The Bitcoin price appears to have stabilized above the $65,500 mark. And there's more good news: Exchange reserves have hit a 3-year low, according to CryptoQuant data.

That means there's likely reduced selling pressure on the horizon and that Bitcoin investors are switching back into accumulation mode after a massive wave of profit taking.

In the past two weeks, large holders—or whales—have sold a staggering $1.2 billion worth of their BTC. A portion of those sellers have been Bitcoin miners, who are feeling increased pressure to sell their holdings to offset reduced revenues.


At the time of writing, Bitcoin is changing hands for $66,216 and has seen a 1% gain in the past day according to CoinGecko data. It's still well out of range of its all-time high above $73,000, which it last saw on March 14.
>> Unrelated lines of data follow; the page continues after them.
One subsystem of Path2Models BMID000000141285, a genome-scale metabolic model of Escherichia coli O9:H4 (strain HS): 32 reactions and 52 genes.
The model assigns no subsystems; reactions are grouped by the KEGG pathway of their KEGG reaction. Arrows are two-way because the pipeline did not curate directions.

reaction | equation | compartment | EC | gene rule | PMID
CDP-diacylglycerol:L-serine 3-phosphatidyltransferase | H(+) + CMP + 3-sn-phosphatidyl-L-serine ⇌ a CDP-diacylglycerol + L-serine | intracellular | 2.7.8.8 | EcHS_A2742 or MetaCyc_GHHI_2727_MONOMER | -
CTP:phosphatidate cytidyltransferase | H(+) + diphosphate(3-) + a CDP-diacylglycerol ⇌ H(+) + a 1,2-diacylglycerol-3-phosphate + CTP(3-) | intracellular | 2.7.7.41 | EcHS_A0177 or EcHS_A1492 or MetaCyc_GHHI_177_MONOMER or MetaCyc_GHHI_1485_MONOMER | -
acyl-CoA:1-acyl-sn-glycerol-3-phosphate 2-O-acyltransferase | a 1,2-diacylglycerol-3-phosphate + CoA ⇌ 1-acyl-sn-glycerol 3-phosphate + acyl-CoA | intracellular | 2.3.1.51 | EcHS_A3196 or MetaCyc_GHHI_3187_MONOMER | -
acyl-CoA:sn-glycerol-3-phosphate 1-O-acyltransferase | CoA + 1-acyl-sn-glycerol 3-phosphate ⇌ acyl-CoA + sn-glycerol 3-phosphate(2-) | intracellular | 2.3.1.15 | EcHS_A1212 or EcHS_A3237 or EcHS_A4281 or MetaCyc_GHHI_1205_MONOMER or MetaCyc_GHHI_3229_MONOMER or MetaCyc_GHHI_4274_MONOMER | -
sn-Glycero-3-phosphoethanolamine glycerophosphohydrolase | H2O + sn-glycero-3-phosphoethanolamine zwitterion ⇌ H(+) + ethanolamine + sn-glycerol 3-phosphate(2-) | intracellular | 3.1.4.2, 3.1.4.46 | EcHS_A2379 or EcHS_A3646 | -
ethanolamine ammonia-lyase (acetaldehyde-forming) | NH4(+) + acetaldehyde ⇌ ethanolamine | intracellular | 4.3.1.7 | EcHS_A2577 or EcHS_A2578 or EcHS_A2579 or MetaCyc_GHHI_2560_MONOMER or MetaCyc_GHHI_2561_MONOMER | -
L-1-phosphatidylethanolamine:L-serine phosphatidyltransferase | ethanolamine + 3-sn-phosphatidyl-L-serine ⇌ sn-glycero-3-phosphoethanolamine zwitterion + L-serine | intracellular | 2.7.8.29 | EcHS_A4402 | -
Phosphatidylethanolamine 2-acylhydrolase | H2O + sn-glycero-3-phosphoethanolamine zwitterion ⇌ H(+) + fatty acid anion + 1-acyl-sn-glycero-3-phosphoethanolamine | intracellular | 3.1.1.4 | EcHS_A4045 | -
Phosphatidylcholine 1-acylhydrolase | H(+) + 2-acylglycerophosphocholine + fatty acid anion ⇌ H(+) + a 1,2-diacyl-sn-glycero-3-phosphocholine + H2O | intracellular | 3.1.1.32 | EcHS_A4045 or MetaCyc_GHHI_4038_MONOMER | -
Phosphatidylcholine 2-acylhydrolase | H(+) + fatty acid anion + 1-acylglycerophosphocholine ⇌ H(+) + a 1,2-diacyl-sn-glycero-3-phosphocholine + H2O | intracellular | 3.1.1.4 | EcHS_A4045 or MetaCyc_GHHI_4603_MONOMER | -
Phosphatidylcholine cholinephosphohydrolase | H(+) + choline phosphate + 1,2-diacyl-sn-glycerol ⇌ a 1,2-diacyl-sn-glycero-3-phosphocholine + H2O | intracellular | 3.1.4.3 | - | -
Phosphatidylcholine phosphatidohydrolase | H(+) + a 1,2-diacylglycerol-3-phosphate + choline ⇌ a 1,2-diacyl-sn-glycero-3-phosphocholine + H2O | intracellular | 3.1.4.4 | - | -
Phosphatidylserine 1-acylhydrolase | H2O + 3-sn-phosphatidyl-L-serine ⇌ 2-acyl-sn-glycero-3-phosphoserine + fatty acid anion | intracellular | 3.1.1.32 | EcHS_A4045 | -
Phosphatidylethanolamine 1-acylhydrolase | H2O + sn-glycero-3-phosphoethanolamine zwitterion ⇌ H(+) + fatty acid anion + 2-acyl-sn-glycero-3-phosphoethanolamine | intracellular | 3.1.1.32 | EcHS_A4045 or MetaCyc_GHHI_4038_MONOMER | -
1-Acyl-sn-glycero-3-phosphoethanolamine aldehydohydrolase | H2O + 1-acyl-sn-glycero-3-phosphoethanolamine ⇌ H(+) + sn-glycero-3-phosphoethanolamine zwitterion + fatty acid anion | intracellular | 3.1.1.5 | EcHS_A4049 | -
L-2-Lysophosphatidylethanolamine aldehydohydrolase | H2O + 2-acyl-sn-glycero-3-phosphoethanolamine ⇌ sn-glycero-3-phosphoethanolamine zwitterion + fatty acid anion | intracellular | 3.1.1.5 | EcHS_A4049 | -
R02744 | H2O + 2-acylglycerophosphocholine ⇌ H(+) + L-alpha-glycerophosphocholine + fatty acid anion | intracellular | 3.1.1.5 | EcHS_A4049 or MetaCyc_GHHI_572_MONOMER or MetaCyc_GHHI_4042_MONOMER | -
1-Acyl-sn-glycero-3-phosphocholine acylhydrolase | H2O + 1-acylglycerophosphocholine ⇌ L-alpha-glycerophosphocholine + fatty acid anion | intracellular | 3.1.1.4, 3.1.1.5 | EcHS_A4049 | -
sn-Glycero-3-phosphocholine glycerophosphohydrolase | H2O + L-alpha-glycerophosphocholine ⇌ H(+) + sn-glycerol 3-phosphate(2-) + choline | intracellular | 3.1.4.2, 3.1.4.46 | EcHS_A2379 or EcHS_A3646 | -
sn-Glycerol-3-phosphate:NAD+ 2-oxidoreductase | H(+) + NADH(2-) + glycerone phosphate ⇌ sn-glycerol 3-phosphate(2-) + NAD(+) | intracellular | 1.1.1.261, 1.1.1.8, 1.1.1.94 | EcHS_A3820 | -
sn-Glycerol-3-phosphate:NADP+ 2-oxidoreductase | H(+) + NADPH + glycerone phosphate ⇌ NADP(+) + sn-glycerol 3-phosphate(2-) | intracellular | 1.1.1.261, 1.1.1.94 | EcHS_A3820 or MetaCyc_GHHI_3815_MONOMER | -
sn-Glycerol-3-phosphate:(acceptor) 2-oxidoreductase | H(+) + sn-glycerol 3-phosphate(2-) + FAD ⇌ H(+) + FADH2 + glycerone phosphate | intracellular | 1.1.5.3, 1.1.99.5 | EcHS_A2382 or EcHS_A2383 or EcHS_A2384 or EcHS_A3623 | -
Phosphatidylglycerophosphate phosphohydrolase | H2O + 3-(3-sn-phosphatidyl)-sn-glycerol 1-phosphate ⇌ sn-glycerol 3-phosphate(2-) + phosphate | intracellular | 3.1.3.27 | EcHS_A0489 or EcHS_A1389 or MetaCyc_GHHI_486_MONOMER or MetaCyc_GHHI_1380_MONOMER | -
CDP-diacylglycerol:sn-glycerol-3-phosphate 3-phosphatidyltransferase | H(+) + CMP + 3-(3-sn-phosphatidyl)-sn-glycerol 1-phosphate ⇌ a CDP-diacylglycerol + sn-glycerol 3-phosphate(2-) | intracellular | 2.7.8.5 | EcHS_A2010 or MetaCyc_GHHI_2002_MONOMER | -
CDP-diacylglycerol phosphatidylhydrolase | H2O + a CDP-diacylglycerol ⇌ 2 H(+) + a 1,2-diacylglycerol-3-phosphate + CMP | intracellular | 3.6.1.26 | EcHS_A4149 or MetaCyc_GHHI_4141_MONOMER or MetaCyc_GHHI_4210_MONOMER | -
ATP:1,2-diacylglycerol 3-phosphotransferase | H(+) + a 1,2-diacylglycerol-3-phosphate + ADP ⇌ ATP + 1,2-diacyl-sn-glycerol | intracellular | 2.7.1.107 | EcHS_A4282 or MetaCyc_GHHI_4275_MONOMER | -
1,2-diacyl-sn-glycerol 3-phosphate phosphohydrolase | 1,2-diacyl-sn-glycerol + phosphate ⇌ a 1,2-diacylglycerol-3-phosphate + H2O | intracellular | 3.1.3.4, 3.1.3.81 | EcHS_A4282 | -
CTP:1,2-diacyl-sn-glycerol 3-phosphotransferase | H(+) + a 1,2-diacylglycerol-3-phosphate + CDP ⇌ 1,2-diacyl-sn-glycerol + CTP(3-) | intracellular | 2.7.1.174 | EcHS_A4282 | -
CDP-diacylglycerol:phosphatidylglycerol 3-phosphatidyltransferase | H(+) + CMP + a cardiolipin ⇌ a CDP-diacylglycerol + sn-glycerol 3-phosphate(2-) | intracellular | 2.7.8.-, 2.7.8.5 | EcHS_A0843 or EcHS_A1358 or MetaCyc_GHHI_1349_MONOMER | -
R07390 | alditol + a cardiolipin ⇌ 2 sn-glycerol 3-phosphate(2-) | intracellular | 2.7.8.- | EcHS_A0843 or EcHS_A1358 or MetaCyc_GHHI_838_MONOMER or MetaCyc_GHHI_1349_MONOMER | -
Phsophatidyl-L-serine carboxy-lyase | H(+) + 3-sn-phosphatidyl-L-serine ⇌ CO(2) + sn-glycero-3-phosphoethanolamine zwitterion | intracellular | 4.1.1.65 | EcHS_A4402 or MetaCyc_GHHI_4394_MONOMER | -
2-Acyl-sn-glycero-3-phosphoethanolamine O-acyltransferase | 2-acyl-sn-glycero-3-phosphoethanolamine + acyl-[acyl-carrier protein] ⇌ sn-glycero-3-phosphoethanolamine zwitterion + holo-[acyl-carrier protein] | intracellular | 2.3.1.40 | EcHS_A2983 or MetaCyc_GHHI_2969_MONOMER | -

Subsystem: Glycerophospholipid metabolism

There's reason to believe that BTC remains rangebound, as the current market structure favors arbitrage traders instead of directional traders, according to a recent Glassnode report.

But it's also true that roughly 87% of Bitcoin holders are in profit.

"Currently, the average coin holds an unrealized profit of around +120%, typical of previous markets trading around the previous cycle ATH," the analysts wrote. "The MVRV Ratio remains above its yearly baseline, suggesting that the macro uptrend remains intact."


The Market Value to Realized Value is used to compare the market value of an asset, like Bitcoin,  to its realized value. Generally speaking, when the MVRV is above 1—as it is now at 2.18, according to Glassnode—that means holders would profit if they sold their coins. The higher the value, the more likely it is that potential profit-taking could lead to a correction.

And sure enough, the MVRV is working its way back down from nearing 3 back in May, according to Glassnode data. Bitcoin sellers are still selling, but not at rates that will tank the price.

"This infers that HODLers are still divesting, and demand is sufficient to absorb the sell-side pressure but not large enough to push market prices higher," the analysts wrote. "This suggests that the market structure is more beneficial for range traders and arbitrage strategies rather than directional and trend trading strategies."